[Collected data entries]
· · · ·

Reaction: adenosine 3',5'-bisphosphate + 2-methoxyestrone 3-sulfate = 3'-phosphoadenylyl sulfate + 2-methoxyestrone
Mass and charge balanced.
Compounds:
- adenosine 3',5'-bisphosphate (MNXM1103458; chebi:58343), C10H11N5O10P2, charge -4, SMILES NC1=NC=NC2=C1N=CN2[C@@H]1O[C@H](COP(=O)([O-])[O-])[C@@H](OP(=O)([O-])[O-])[C@H]1O
- 2-methoxyestrone 3-sulfate (MNXM35236; chebi:1191), C19H24O6S, charge 0, SMILES COC1=CC2=C(C=C1OS(=O)(=O)O)CC[C@H]1[C@H]3CCC(=O)[C@@]3(C)CC[C@@H]21
- 3'-phosphoadenylyl sulfate (MNXM1104555; chebi:58339), C10H11N5O13P2S, charge -4, SMILES NC1=NC=NC2=C1N=CN2[C@@H]1O[C@H](COP(=O)([O-])OS(=O)(=O)[O-])[C@@H](OP(=O)([O-])[O-])[C@H]1O
- 2-methoxyestrone (MNXM4971; chebi:1189), C19H24O3, charge 0, SMILES COC1=CC2=C(C=C1O)CC[C@@H]1[C@@H]2CC[C@]2(C)C(=O)CC[C@@H]12

The same reaction in each source database:
- KEGG: 3'-Phosphoadenylyl sulfate + 2-Methoxyestrone <=> Adenosine 3',5'-bisphosphate + 2-Methoxyestrone 3-sulfate
- ModelSEED: 3-phosphoadenylylsulfate + 2-Methoxyestrone = Adenosine 3-5-bisphosphate + H+ + 2-Methoxyestrone 3-sulfate

Names: 3'-phosphoadenylylsulfate:phenolic-steroid sulfotransferase; 3'-Phosphoadenylylsulfate:phenolic-steroid sulfotransferase; R00536; steroid sulfotransferase
EC numbers: 2.8.2.15 (steroid sulfotransferase)
Source identifiers: KEGG R00536, ModelSEED rxn00386
MetaNetX MNXR106568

· · · ·

**Task item**
Lines that contain "SMILES" are the result; find them in the entries above and copy each one.

**Exercise result**
- adenosine 3',5'-bisphosphate (MNXM1103458; chebi:58343), C10H11N5O10P2, charge -4, SMILES NC1=NC=NC2=C1N=CN2[C@@H]1O[C@H](COP(=O)([O-])[O-])[C@@H](OP(=O)([O-])[O-])[C@H]1O
- 2-methoxyestrone 3-sulfate (MNXM35236; chebi:1191), C19H24O6S, charge 0, SMILES COC1=CC2=C(C=C1OS(=O)(=O)O)CC[C@H]1[C@H]3CCC(=O)[C@@]3(C)CC[C@@H]21
- 3'-phosphoadenylyl sulfate (MNXM1104555; chebi:58339), C10H11N5O13P2S, charge -4, SMILES NC1=NC=NC2=C1N=CN2[C@@H]1O[C@H](COP(=O)([O-])OS(=O)(=O)[O-])[C@@H](OP(=O)([O-])[O-])[C@H]1O
- 2-methoxyestrone (MNXM4971; chebi:1189), C19H24O3, charge 0, SMILES COC1=CC2=C(C=C1O)CC[C@@H]1[C@@H]2CC[C@]2(C)C(=O)CC[C@@H]12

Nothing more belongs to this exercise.